Your objective =
Set down exactly the first line of the entries and every line after it, through the line with "2-Aminoadipate Transaminase, Irreversible".

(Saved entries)
++++++++
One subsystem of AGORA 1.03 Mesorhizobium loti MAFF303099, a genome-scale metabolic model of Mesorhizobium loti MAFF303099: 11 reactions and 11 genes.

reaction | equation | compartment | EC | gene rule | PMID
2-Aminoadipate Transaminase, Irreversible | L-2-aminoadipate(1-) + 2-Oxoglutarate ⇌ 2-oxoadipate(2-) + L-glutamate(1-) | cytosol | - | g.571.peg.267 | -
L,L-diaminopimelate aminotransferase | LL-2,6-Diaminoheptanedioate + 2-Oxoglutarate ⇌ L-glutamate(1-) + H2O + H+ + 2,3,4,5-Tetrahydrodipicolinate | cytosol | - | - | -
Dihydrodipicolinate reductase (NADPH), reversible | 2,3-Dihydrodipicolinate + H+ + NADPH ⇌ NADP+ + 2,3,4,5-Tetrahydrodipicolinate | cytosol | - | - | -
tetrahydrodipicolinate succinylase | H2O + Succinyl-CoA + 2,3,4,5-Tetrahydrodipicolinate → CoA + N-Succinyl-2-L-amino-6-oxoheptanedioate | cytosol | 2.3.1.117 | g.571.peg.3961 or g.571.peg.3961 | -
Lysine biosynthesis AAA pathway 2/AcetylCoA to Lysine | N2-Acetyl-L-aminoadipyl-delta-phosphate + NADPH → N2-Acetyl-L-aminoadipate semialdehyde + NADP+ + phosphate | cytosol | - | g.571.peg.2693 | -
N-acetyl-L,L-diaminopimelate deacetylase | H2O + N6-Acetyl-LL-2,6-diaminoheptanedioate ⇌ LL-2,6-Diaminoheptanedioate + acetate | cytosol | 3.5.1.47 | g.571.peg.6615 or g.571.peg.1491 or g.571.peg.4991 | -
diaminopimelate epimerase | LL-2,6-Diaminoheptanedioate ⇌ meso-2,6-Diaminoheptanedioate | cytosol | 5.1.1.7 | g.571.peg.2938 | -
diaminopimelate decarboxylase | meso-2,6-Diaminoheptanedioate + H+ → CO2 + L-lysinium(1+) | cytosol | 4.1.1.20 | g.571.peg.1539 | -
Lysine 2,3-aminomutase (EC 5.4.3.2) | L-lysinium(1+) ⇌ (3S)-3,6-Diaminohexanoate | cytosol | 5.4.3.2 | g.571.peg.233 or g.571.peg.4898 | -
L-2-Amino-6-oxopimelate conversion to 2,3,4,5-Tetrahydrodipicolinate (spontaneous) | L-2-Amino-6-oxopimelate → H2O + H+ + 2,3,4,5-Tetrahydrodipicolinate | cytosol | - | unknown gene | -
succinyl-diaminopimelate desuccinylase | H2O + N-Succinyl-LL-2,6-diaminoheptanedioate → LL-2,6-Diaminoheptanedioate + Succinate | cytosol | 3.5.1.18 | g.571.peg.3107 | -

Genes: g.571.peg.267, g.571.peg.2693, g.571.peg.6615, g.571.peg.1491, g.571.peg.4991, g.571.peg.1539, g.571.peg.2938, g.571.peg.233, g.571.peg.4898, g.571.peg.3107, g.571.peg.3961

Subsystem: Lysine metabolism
++++++++
Solution to the problem =
One subsystem of AGORA 1.03 Mesorhizobium loti MAFF303099, a genome-scale metabolic model of Mesorhizobium loti MAFF303099: 11 reactions and 11 genes.

reaction | equation | compartment | EC | gene rule | PMID
2-Aminoadipate Transaminase, Irreversible | L-2-aminoadipate(1-) + 2-Oxoglutarate ⇌ 2-oxoadipate(2-) + L-glutamate(1-) | cytosol | - | g.571.peg.267 | -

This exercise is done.